Written by Orlynn Mankell, 1998


Storyteller and historian, Orlynn Mankell

What has to remain as a classic of the old traditional "little white church" is the historic Lake Florida Mission Church of rural Spicer, Minnesota, where it has been standing now for well over a century. While many of these old churches stand today as prominent landmarks, the one at Lake Florida is secluded away at the end of a long driveway. From the highway you have to look twice to notice it.

Swedish immigrants built the church in 1873. They referred to themselves as the Mission Friends and were in disagreement with Sweden's State Church. The Lake Florida church has never achieved any real landmark status but certain facts about it do probably stand out.

These old Mission Friends never liked things too elaborate or showy and it is certainly reflected in their place of worship with its plain, pristine, and yet appealing design. Secondly, throughout its long history it has never been beset by fire, lightning strikes or damaging windstorms.

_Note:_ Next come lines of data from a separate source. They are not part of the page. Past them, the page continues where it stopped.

SMAD protein complex
Homo sapiens, Gene Ontology annotations

A protein complex that consists of only SMAD proteins; may be homomeric or heteromeric. Heteromeric complexes act as transcription factors while homomeric complexes exist but are transcriptionally inactive. Hetero- versus homotrimerization is largely enthalpy driven.

Identifier: GO:0071141
Synonyms: SMAD complex
Parent terms: is a protein-containing complex
Child terms with annotated genes: homomeric SMAD protein complex (3); heteromeric SMAD protein complex (8)
Aspect: cellular component
Evidence codes: IDA direct assay; IMP mutant phenotype; NAS non-traceable author statement

Genes annotated directly (7):
- HMGA2 (high mobility group AT-hook 2): part of, IDA PMID:18832382
- SMAD1 (SMAD family member 1): part of, NAS PMID:14687659
- SMAD2 (SMAD family member 2): part of, IDA PMID:18832382
- SMAD3 (SMAD family member 3): part of, IDA PMID:18832382; IDA PMID:21947082
- SMAD4 (SMAD family member 4): part of, IMP PMID:10647180; IDA PMID:18832382
- SMAD5 (SMAD family member 5): part of, NAS PMID:14687659
- SMAD9 (SMAD family member 9): part of, NAS PMID:14687659

Further genes annotated to more specific terms (2):
- SMAD6 (SMAD family member 6)
- SMAD7 (SMAD family member 7)
Organism: Homo sapiens
Source: ChEA3 tissue library, colon
Content: genes co-expressed with the factor in samples of this tissue

Co-expressed genes (300):
NPHP3, ZKSCAN1, ZNF587, ZNF33A, SECISBP2, UBN2, GATAD1, PAN3, DGKH, SPG11, ENOSF1, SIRT5, ZNF780B, USP54, STAG3L3, ARFGEF1, USF3, SCAF11, GK5, ZNF33B, CBFA2T2, ZNF160, GOLGA2P5, GTF2IRD2B, RRN3P1,
CHD9, RALGAPB, DMTF1, ORC2, ZNF84, DMAC2L, CCT6A3P, ZNF224, KANSL3, ZNF320, AFDN, KCTD18, ZNF440, CFAP44, VPS8, BRWD1, ZMYM2, PLEKHH1, VPS54, PPARA, TARBP1, MAPKAPK5, DAPK2, DDX17, KRIT1,
CYP20A1, HECTD4, PLCE1, ZNF44, ZNF264, WDR59, SMG1, TRIM52, FARP2, LRIG2, KRABD5, SYNE2, ARFGEF2, UGT8, SEPSECS, REV1, ZNF252P, MPHOSPH8, NR2C2, DLG1, NF1, WDR73, DYNC1LI2, RBSN, PLA2R1,
ZSCAN12, NPIPB4, RALGAPA1, MAP3K13, TSC1, LRRC37A2, ZNF623, EVI5, BLTP1, GTF2IRD2, PPIP5K1, NDUFS1, CLCC1, DNAJC13, SETDB2, TRIM66, TMEM168, ZFP14, NCBP3, GOLGA6L9, BRWD3, TFDP2, RCOR3, OTUD7B, DNAJC16,
IREB2, PWWP2A, ZNF700, NNT, ASH1L, ZNF605, UBR2, NBR1, DMXL1, VSIG10, LPIN3, RSF1, STAG3L2, ZFC3H1, TBL1XR1, USP24, MPV17L, TASOR, CEP44, DPY19L1P1, ATP7B, C2CD5, PHKB, XIAP, ACOT11,
BCLAF3, RUFY2, ZNF83, ROCK2, VPS13D, MYO9A, BRD10, FRYL, N4BP2L2, BAZ2B, GPALPP1, ZSCAN29, FKTN, SBF2, SYTL2, ARHGEF12, NHLRC3, ZNF808, ATF7IP, MYSM1, RGPD6, PRKCA, ZNF549, RUFY3, ANGEL2,
RC3H1, PTEN, BIRC6, ATP8A1, CHPT1, USP33, ZYG11B, ZNF432, ZBTB37, MON2, NKTR, STRN, SNX30, AKAP9, TRIM56, KDM5A, DMXL2, EXOC4, NR6A1, PPP2R3A, RPS6KA3, BTBD8, FBXO9, UBE3B, INSR,
SLC19A3, OFD1, HEATR5B, APAF1, PBX1, ZNF652, ATP6V0A2, ANKHD1, UVSSA, ZBTB38, CATSPER2, PPP1R9A, ATF7IP2, CHD7, SOS2, LNPK, ZNF621, SETD2, BOD1L1, PRELID2, ZMYND8, LATS1, DOCK1, NUDT4, PAWR,
TYW5, EML4, VPS13C, SENP6, CEP162, ANAPC4, TRIO, FBXL20, NSD3, TTC3, ATG14, SIK2, RAB11FIP1, ABCC6, NIPBL, ZC3H6, ZNF253, HYPK, MED28, ARHGAP5, PPM1A, ZNF462, POLK, STAG3L5P, FAM149B1,
RABGAP1L, TRABD2A, ZC3H11A, GON4L, MAVS, AMY2B, PPARGC1B, NTPCR, PIAS2, OTUD3, GNAQ, HPS4, ZFYVE26, ABCA5, DENND11, KIF13A, DHFR2, SACK1F, LETMD1, PLEKHA5, CCDC14, RAB3GAP2, PRKAA1, PPIP5K2, ZNF169,
ZFP30, SPTBN1, ZNF75D, MAP3K2, PATJ, INO80D, ERBIN, KMT2C, ZFP62, USP34, GPR82, ZNF91, RICTOR, MSH3, CLMN, BMPR1A, TOGARAM1, PYROXD1, ZNF486, USP12, GAB1, TMEM106B, CNTN3, BRI3BPP1, STEAP2,
PIK3C3, HERC1, IPO5P1, GCC2, ZNF587B, RP11-568K15.1, RAPGEF5, DPY19L3, TAB3, KIAA1958, SMC5, DOP1B, EPM2AIP1, MICAL3, PTPN3, CTD-2192J16.20, CASK, RALGAPA2, SPICE1, SYNJ2, RP11-288H12.3, ZNF662, TMEM68, FGFR2, SLC25A16

Transcription factor: ZNF514 (zinc finger protein 514)
# cell cycle progression: decreased rate

Organism: Saccharomyces cerevisiae S288C
Source: Saccharomyces Genome Database phenotype annotations

Progression of cells through the mitotic cell cycle.

Genes whose perturbation gives this phenotype (1):
- FKH2 (forkhead family transcription factor FKH2): null, classical genetics, alpha-factor block release, decreased rate of progression through the cell cycle PMID:10747051
# NSC-88915

Organism: Homo sapiens
Source: Probes & Drugs

Targets (8):
- ADCY10 (adenylate cyclase 10): biochemical pActivity 5.96
- ATIC (5-aminoimidazole-4-carboxamide ribonucleotide formyltransferase/IMP cyclohydrolase): biochemical pActivity 4.86
- CDK5 (cyclin dependent kinase 5): biochemical pActivity 5.22
- CDK5R1 (cyclin dependent kinase 5 regulatory subunit 1): biochemical pActivity 5.22
- CYAC: biochemical pActivity 4.82
- PHLPP2 (PH domain and leucine rich repeat protein phosphatase 2): biochemical pActivity 4.96
- RHO (rhodopsin): biochemical pActivity 4.58
- TDP1 (tyrosyl-DNA phosphodiesterase 1): biochemical pActivity 5.11
Relations of Homo sapiens GHRH in curated interaction databases, through Pathway Commons

GHRH interacts with CDH23 (BioGRID) [PMID 33961781]; DPP4 (IntAct) [PMID 21314817]; FAP (IntAct) [PMID 21314817]; GHRHR (BioGRID/HPRD) [PMID 1333056, 10537133].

The interior is all wood boarded and has never known anything like drywall, plaster, paneling or composition tile. The building has always received excellent care and with nothing added to the walls or ceiling, no restoration has ever been needed. The siding on the main section is just the way the builders put it up in 1873 and held in place with the old square nail.

The church can also be considered as an example of 1870s Americana. The sixteen pews are also original and are generally believed to go back to Civil War times. Even the door locks and hinges have that old look about them.

If you could have visited the old Lake Florida Mission a hundred years ago, you would have met men like Gustaf, Anders, Frans, Jonas, and Vilhelm; and a few of the wives: Elize, Terese, Kajsa, Britta, and Lisabet. Most of the members came from Varmland Province, Sweden.

In 1910 the entry was added. The pastor of the time makes note of it, "The elderly church is putting on its festival garments." To some at least the church was even then getting a little old. A steeple was also added which can be described as being modest and unassuming and which sort of describes the Friends themselves. The three distinctive round windows were put in and were described as being Old Swedish. The Lake Florida Church has always been sort of a timeless place - and where the newest sections are 88 years old!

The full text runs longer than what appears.